L'ESMA a ajouté 37 prestataires de services sur actifs cryptographiques à son registre MiCA le 3 juillet, première mise à jour depuis la fin de la période transitoire, portant le nombre total d'entreprises enregistrées à 280.
L'Autorité européenne des marchés financiers a ajouté 37 prestataires de services sur actifs cryptographiques à son registre du règlement sur les marchés de crypto-actifs (MiCA) le 3 juillet, première mise à jour depuis la fin de la période transitoire, portant le nombre total d'entreprises enregistrées à 280, contre 243 lors de la précédente mise à jour du 26 juin.
« L'obtention de nos licences MiCA et EMI constitue une étape clé dans la progression de notre parcours dans les actifs numériques en Europe », a déclaré Margaret Harwood-Jones, responsable mondiale du financement chez Standard Chartered.
Standard Chartered a obtenu l'autorisation MiCA de la Commission de Surveillance du Secteur Financier (CSSF) du Luxembourg le 25 juin, accompagnée d'une licence d'établissement de monnaie électronique (EMI). Ces approbations interviennent 18 mois après que la banque britannique a établi une unité de conservation d'actifs numériques basée au Luxembourg, dirigée par Laurent Marochini, anciennement de Société Générale et Credit Suisse. La banque est également devenue la première banque d'importance systémique mondiale (G-SIB) à proposer à ses clients institutionnels le minage et le rachat intégrés d'USDC via un partenariat avec Circle le 2 juillet, lancé depuis ses activités au Dubai International Financial Centre.
L'ajout d'une G-SIB comme Standard Chartered au registre MiCA témoigne d'un engagement institutionnel croissant envers le cadre réglementaire européen des cryptomonnaies, qui couvre désormais 280 PSSC à travers le bloc. L'ESMA continuera de mettre à jour son registre à mesure que les autorités nationales traiteront les demandes en attente dans le cadre de la phase de mise en œuvre complète du règlement.
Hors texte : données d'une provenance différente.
Adenosylcobalamin biosynthesis in Mycobacterium bovis (strain BCG / Pasteur 1173P2)

Class: Cofactor biosynthesis

Member: Cobyric acid synthase, gene cobQ (BCG_0293c), UniProt A1KF76
  Function: Catalyzes amidations at positions B, D, E, and G on adenosylcobyrinic A,C-diamide. NH(2) groups are provided by glutamine, and one molecule of ATP is hydrogenolyzed for each amidation.
  Evidence for the pathway: by sequence model

Sub-pathway: adenosylcobalamin from cob(II)yrinate a,c-diamide
Step 7 of 7: Adenosylcobinamide-GDP ribazoletransferase, gene cobS (BCG_2224), UniProt A1KKQ0, EC 2.7.8.26
  alpha-ribazole + adenosylcob(III)inamide-GDP = adenosylcob(III)alamin + GMP + H(+) [RHEA:16049]
  alpha-ribazole 5'-phosphate + adenosylcob(III)inamide-GDP = adenosylcob(III)alamin 5'-phosphate + GMP + H(+) [RHEA:23560]
  Cofactors: Mg(2+)
  Location: Cell membrane; Multi-pass membrane protein
  Evidence for the pathway: by sequence model
Pathway: 7,8-dihydroneopterin triphosphate biosynthesis
Organism: Staphylococcus saprophyticus subsp. saprophyticus (strain ATCC 15305 / DSM 20229 / NCIMB 8711 / NCTC 7292 / S-41)

Class: Cofactor biosynthesis

Sub-pathway: 7,8-dihydroneopterin triphosphate from GTP
Step 1 of 1: GTP cyclohydrolase FolE2, gene folE2 (SSP2152), UniProt Q49VB3, EC 3.5.4.16
  GTP + H2O = 7,8-dihydroneopterin 3'-triphosphate + formate + H(+) [RHEA:17473]
  Evidence for the pathway: by sequence model
Ubiquinone biosynthesis in Salmonella enteritidis PT4 (strain P125109)

Class: Cofactor biosynthesis

Member: 4-hydroxybenzoate octaprenyltransferase, gene ubiA (SEN4003), UniProt B5QZ59, EC 2.5.1.39
  all-trans-octaprenyl diphosphate + 4-hydroxybenzoate = 4-hydroxy-3-(all-trans-octaprenyl)benzoate + diphosphate [RHEA:27782]
  Cofactors: Mg(2+)
  Location: Cell inner membrane; Multi-pass membrane protein
  Evidence for the pathway: by sequence model
Member: Chorismate pyruvate-lyase, gene ubiC (SEN4002), UniProt B5QZ58, EC 4.1.3.40
  chorismate = 4-hydroxybenzoate + pyruvate [RHEA:16505]
  Location: Cytoplasm
  Function: Removes the pyruvyl group from chorismate, with concomitant aromatization of the ring, to provide 4-hydroxybenzoate (4HB) for the ubiquinone pathway.
  Evidence for the pathway: by sequence model
Member: Ubiquinone/menaquinone biosynthesis C-methyltransferase UbiE, gene ubiE (SEN3765), UniProt B5QW73, EC 2.1.1.163, 2.1.1.201
  a 2-demethylmenaquinol + S-adenosyl-L-methionine = a menaquinol + S-adenosyl-L-homocysteine + H(+) [RHEA:42640]
  a 2-methoxy-6-(all-trans-polyprenyl)benzene-1,4-diol + S-adenosyl-L-methionine = a 5-methoxy-2-methyl-3-(all-trans-polyprenyl)benzene-1,4-diol + S-adenosyl-L-homocysteine + H(+) [RHEA:28286]
  Function: Methyltransferase required for the conversion of demethylmenaquinol (DMKH2) to menaquinol (MKH2) and the conversion of 2-polyprenyl-6-methoxy-1,4-benzoquinol (DDMQH2) to 2-polyprenyl-3-methyl-6-methoxy-1,4-benzoquinol (DMQH2).
  Evidence for the pathway: by sequence model
Member: Ubiquinone biosynthesis O-methyltransferase, gene ubiG (SEN2258), UniProt B5R249, EC 2.1.1.222, 2.1.1.64
  a 3-demethylubiquinol + S-adenosyl-L-methionine = a ubiquinol + S-adenosyl-L-homocysteine + H(+) [RHEA:44380]
  a 3-(all-trans-polyprenyl)benzene-1,2-diol + S-adenosyl-L-methionine = a 2-methoxy-6-(all-trans-polyprenyl)phenol + S-adenosyl-L-homocysteine + H(+) [RHEA:31411]
  Function: O-methyltransferase that catalyzes the 2 O-methylation steps in the ubiquinone biosynthetic pathway.
  Evidence for the pathway: by sequence model
Regulator: Probable protein kinase UbiB, gene ubiB (SEN3767), UniProt B5QW75, EC 2.7.-.-
  Location: Cell inner membrane; Multi-pass membrane protein
  Function: Is probably a protein kinase regulator of UbiI activity which is involved in aerobic coenzyme Q (ubiquinone) biosynthesis.
NAD(+) biosynthesis in Shewanella woodyi (strain ATCC 51908 / MS32)

Class: Cofactor biosynthesis

Sub-pathway: deamido-NAD(+) from nicotinate D-ribonucleotide
Step 1 of 1: Probable nicotinate-nucleotide adenylyltransferase, gene nadD (Swoo_3705), UniProt B1KDW3, EC 2.7.7.18
  nicotinate beta-D-ribonucleotide + ATP + H(+) = deamido-NAD(+) + diphosphate [RHEA:22860]
  Evidence for the pathway: by sequence model

Sub-pathway: NAD(+) from deamido-NAD(+) (ammonia route)
Step 1 of 1: NH(3)-dependent NAD(+) synthetase, gene nadE (Swoo_2791), UniProt B1KJ47, EC 6.3.1.5
  deamido-NAD(+) + NH4(+) + ATP = AMP + diphosphate + NAD(+) + H(+) [RHEA:21188]
  Function: Catalyzes the ATP-dependent amidation of deamido-NAD to form NAD. Uses ammonia as a nitrogen source.
  Evidence for the pathway: by sequence model

Sub-pathway: quinolinate from L-kynurenine
Step 2 of 3: Kynureninase, gene kynU (Swoo_1405), UniProt B1KJM4, EC 3.7.1.3
  L-kynurenine + H2O = anthranilate + L-alanine + H(+) [RHEA:16813]
  3-hydroxy-L-kynurenine + H2O = 3-hydroxyanthranilate + L-alanine + H(+) [RHEA:25143]
  Cofactors: pyridoxal 5'-phosphate
  Function: Catalyzes the cleavage of L-kynurenine (L-Kyn) and L-3-hydroxykynurenine (L-3OHKyn) into anthranilic acid (AA) and 3-hydroxyanthranilic acid (3-OHAA), respectively.
  Evidence for the pathway: by sequence model
Step 3 of 3: 3-hydroxyanthranilate 3,4-dioxygenase, gene nbaC (Swoo_1408), UniProt B1KJM7, EC 1.13.11.6
  3-hydroxyanthranilate + O2 = (2Z,4Z)-2-amino-3-carboxymuconate 6-semialdehyde [RHEA:17953]
  Cofactors: Fe(2+)
  Function: Catalyzes the oxidative ring opening of 3-hydroxyanthranilate to 2-amino-3-carboxymuconate semialdehyde, which spontaneously cyclizes to quinolinate.
  Evidence for the pathway: by sequence model
(R)-pantothenate biosynthesis in Burkholderia pseudomallei (strain 1710b)

Class: Cofactor biosynthesis

Sub-pathway: (R)-pantoate from 3-methyl-2-oxobutanoate
Step 1 of 2: 3-methyl-2-oxobutanoate hydroxymethyltransferase, gene panB (BURPS1710b_3317), UniProt Q3JP15, EC 2.1.2.11
  (6R)-5,10-methylene-5,6,7,8-tetrahydrofolate + 3-methyl-2-oxobutanoate + H2O = 2-dehydropantoate + (6S)-5,6,7,8-tetrahydrofolate [RHEA:11824]
  Cofactors: Mg(2+)
  Location: Cytoplasm
  Evidence for the pathway: by sequence model

Sub-pathway: beta-alanine from L-aspartate
Step 1 of 1: Aspartate 1-decarboxylase, gene panD (BURPS1710b_1203), UniProt Q3JUY9, EC 4.1.1.11
  L-aspartate + H(+) = beta-alanine + CO2 [RHEA:19497]
  Cofactors: pyruvate
  Location: Cytoplasm
  Evidence for the pathway: by sequence model

Sub-pathway: (R)-pantothenate from (R)-pantoate and beta-alanine
Step 1 of 1: Pantothenate synthetase, gene panC (BURPS1710b_1204), UniProt Q3JUY8, EC 6.3.2.1
  (R)-pantoate + beta-alanine + ATP = (R)-pantothenate + AMP + diphosphate + H(+) [RHEA:10912]
  Location: Cytoplasm
  Evidence for the pathway: by sequence model
Pathway: (R)-pantothenate biosynthesis
Organism: Nitrobacter hamburgensis (strain DSM 10229 / NCIMB 13809 / X14)

Class: Cofactor biosynthesis

Sub-pathway: (R)-pantoate from 3-methyl-2-oxobutanoate
Step 1 of 2: 3-methyl-2-oxobutanoate hydroxymethyltransferase, gene panB (Nham_1683), UniProt Q1QMP7, EC 2.1.2.11
  (6R)-5,10-methylene-5,6,7,8-tetrahydrofolate + 3-methyl-2-oxobutanoate + H2O = 2-dehydropantoate + (6S)-5,6,7,8-tetrahydrofolate [RHEA:11824]
  Cofactors: Mg(2+)
  Location: Cytoplasm
  Function: Catalyzes the reversible reaction in which hydroxymethyl group from 5,10-methylenetetrahydrofolate is transferred onto alpha-ketoisovalerate to form ketopantoate.
  Evidence for the pathway: by sequence model

Sub-pathway: (R)-pantothenate from (R)-pantoate and beta-alanine
Step 1 of 1: Pantothenate synthetase, gene panC (Nham_2423), UniProt Q1QKN4, EC 6.3.2.1
  (R)-pantoate + beta-alanine + ATP = (R)-pantothenate + AMP + diphosphate + H(+) [RHEA:10912]
  Location: Cytoplasm
  Function: Catalyzes the condensation of pantoate with beta-alanine in an ATP-dependent reaction via a pantoyl-adenylate intermediate.
  Evidence for the pathway: by sequence model
Pathway: thiamine diphosphate biosynthesis
Organism: Bacillus thuringiensis subsp. konkukian (strain 97-27)

Class: Cofactor biosynthesis

Member: Phosphomethylpyrimidine synthase, gene thiC (BT9727_4908), UniProt Q6HB59, EC 4.1.99.17
  5-amino-1-(5-phospho-beta-D-ribosyl)imidazole + S-adenosyl-L-methionine = 4-amino-2-methyl-5-(phosphooxymethyl)pyrimidine + CO + 5'-deoxyadenosine + formate + L-methionine + 3 H(+) [RHEA:24840]
  Cofactors: [4Fe-4S] cluster
  Evidence for the pathway: by sequence model
Member: Thiazole synthase, gene thiG (BT9727_0642), UniProt Q6HN84, EC 2.8.1.10
  [ThiS sulfur-carrier protein]-C-terminal-Gly-aminoethanethioate + 2-iminoacetate + 1-deoxy-D-xylulose 5-phosphate = [ThiS sulfur-carrier protein]-C-terminal Gly-Gly + 2-[(2R,5Z)-2-carboxy-4-methylthiazol-5(2H)-ylidene]ethyl phosphate + 2 H2O + H(+) [RHEA:26297]
  Location: Cytoplasm
  Function: Catalyzes the rearrangement of 1-deoxy-D-xylulose 5-phosphate (DXP) to produce the thiazole phosphate moiety of thiamine. Sulfur is provided by the thiocarboxylate moiety of the carrier protein ThiS. In vitro, sulfur can be provided by H(2)S.
  Evidence for the pathway: by sequence model
Member: Probable tRNA sulfurtransferase, gene thiI (BT9727_4381), UniProt Q6HCN0, EC 2.8.1.4
  [ThiI sulfur-carrier protein]-S-sulfanyl-L-cysteine + a uridine in tRNA + 2 reduced [2Fe-2S]-[ferredoxin] + ATP + H(+) = [ThiI sulfur-carrier protein]-L-cysteine + a 4-thiouridine in tRNA + 2 oxidized [2Fe-2S]-[ferredoxin] + AMP + diphosphate [RHEA:24176]
  [ThiS sulfur-carrier protein]-C-terminal Gly-Gly-AMP + S-sulfanyl-L-cysteinyl-[cysteine desulfurase] + AH2 = [ThiS sulfur-carrier protein]-C-terminal-Gly-aminoethanethioate + L-cysteinyl-[cysteine desulfurase] + A + AMP + 2 H(+) [RHEA:43340]
  Location: Cytoplasm
  Function: Catalyzes the ATP-dependent transfer of a sulfur to tRNA to produce 4-thiouridine in position 8 of tRNAs, which functions as a near-UV photosensor. Also catalyzes the transfer of sulfur to the sulfur carrier protein ThiS, forming ThiS-thiocarboxylate. This is a step in the synthesis of thiazole, in the thiamine biosynthesis pathway. The sulfur is donated as persulfide by IscS.
  Evidence for the pathway: by sequence model

Sub-pathway: 4-methyl-5-(2-phosphoethyl)-thiazole from 5-(2-hydroxyethyl)-4-methylthiazole
Step 1 of 1: Hydroxyethylthiazole kinase, gene thiM (BT9727_0352), UniProt Q6HP18, EC 2.7.1.50
  5-(2-hydroxyethyl)-4-methylthiazole + ATP = 4-methyl-5-(2-phosphooxyethyl)-thiazole + ADP + H(+) [RHEA:24212]
  Cofactors: Mg(2+)
  Evidence for the pathway: by sequence model

Sub-pathway: thiamine phosphate from 4-amino-2-methyl-5-diphosphomethylpyrimidine and 4-methyl-5-(2-phosphoethyl)-thiazole
Step 1 of 1: Thiamine-phosphate synthase, gene thiE (BT9727_0353), UniProt Q6HP17, EC 2.5.1.3
  2-[(2R,5Z)-2-carboxy-4-methylthiazol-5(2H)-ylidene]ethyl phosphate + 4-amino-2-methyl-5-(diphosphooxymethyl)pyrimidine + 2 H(+) = thiamine phosphate + CO2 + diphosphate [RHEA:47844]
  2-(2-carboxy-4-methylthiazol-5-yl)ethyl phosphate + 4-amino-2-methyl-5-(diphosphooxymethyl)pyrimidine + 2 H(+) = thiamine phosphate + CO2 + diphosphate [RHEA:47848]
  4-methyl-5-(2-phosphooxyethyl)-thiazole + 4-amino-2-methyl-5-(diphosphooxymethyl)pyrimidine + H(+) = thiamine phosphate + diphosphate [RHEA:22328]
  Cofactors: Mg(2+)
  Function: Condenses 4-methyl-5-(beta-hydroxyethyl)thiazole monophosphate (THZ-P) and 2-methyl-4-amino-5-hydroxymethyl pyrimidine pyrophosphate (HMP-PP) to form thiamine monophosphate (TMP).
  Evidence for the pathway: by sequence model
Pathway: NAD(+) biosynthesis
Organism: Borreliella afzelii (strain PKo) (Borrelia afzelii)

Class: Cofactor biosynthesis

Sub-pathway: deamido-NAD(+) from nicotinate D-ribonucleotide
Step 1 of 1: Probable nicotinate-nucleotide adenylyltransferase, gene nadD (BAPKO_0832), UniProt Q0SM71, EC 2.7.7.18
  nicotinate beta-D-ribonucleotide + ATP + H(+) = deamido-NAD(+) + diphosphate [RHEA:22860]
  Function: Catalyzes the reversible adenylation of nicotinate mononucleotide (NaMN) to nicotinic acid adenine dinucleotide (NaAD).
  Evidence for the pathway: by sequence model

Chypre mène les nouvelles autorisations, l'Allemagne conserve la première place
Chypre a représenté six des nouveaux PSSC inscrits, la part la plus élevée parmi les juridictions de l'UE dans cette mise à jour, portant son total d'autorisations MiCA à 21. La France, l'Italie et Malte ont chacune ajouté cinq nouvelles entrées, tandis que la République tchèque et l'Espagne en ont enregistré quatre chacune. Le Luxembourg en a ajouté trois, les Pays-Bas deux, et l'Allemagne, le Liechtenstein et la Lettonie un chacun.
L'Autorité fédérale allemande de surveillance financière (BaFin) reste l'autorité de l'UE comptant le plus d'autorisations MiCA, soit 58, suivie par Chypre avec 21. Parmi les autres nouveaux PSSC ajoutés figurent la plateforme de prime brokerage d'actifs numériques FalconX, Sygnum Europe et Ronin EM, tandis que CACEIS, filiale du Crédit Agricole, a été ajoutée au registre des émetteurs de jetons de monnaie électronique.
Le registre des jetons adossés à des actifs n'a montré aucun émetteur approuvé, inchangé par rapport aux mises à jour précédentes. La liste des entités non conformes est restée à 162.
La double licence de Standard Chartered accélère sa stratégie européenne en matière d'actifs numériques
Les licences MiCA et EMI de Standard Chartered obtenues au Luxembourg permettent à la banque d'émettre de la monnaie électronique et de fournir des services de paiement parallèlement à ses opérations de conservation de cryptomonnaies. Les offres d'actifs numériques de la banque pour les clients institutionnels comprennent le trading, la conservation et les services de reflètement de collatéral, ainsi que les mouvements de trésorerie transfrontaliers utilisant des dépôts tokenisés.
Ces approbations s'appuient sur des étapes récentes, notamment le lancement de services de conservation d'actifs numériques en Asie et au Moyen-Orient. Standard Chartered prévoit d'étendre ses services d'actifs numériques en Europe par phases, en réponse à la demande croissante des clients pour un accès régulé aux actifs numériques dans la région.
Cet article est fourni à titre d'information uniquement et ne constitue pas un conseil en investissement.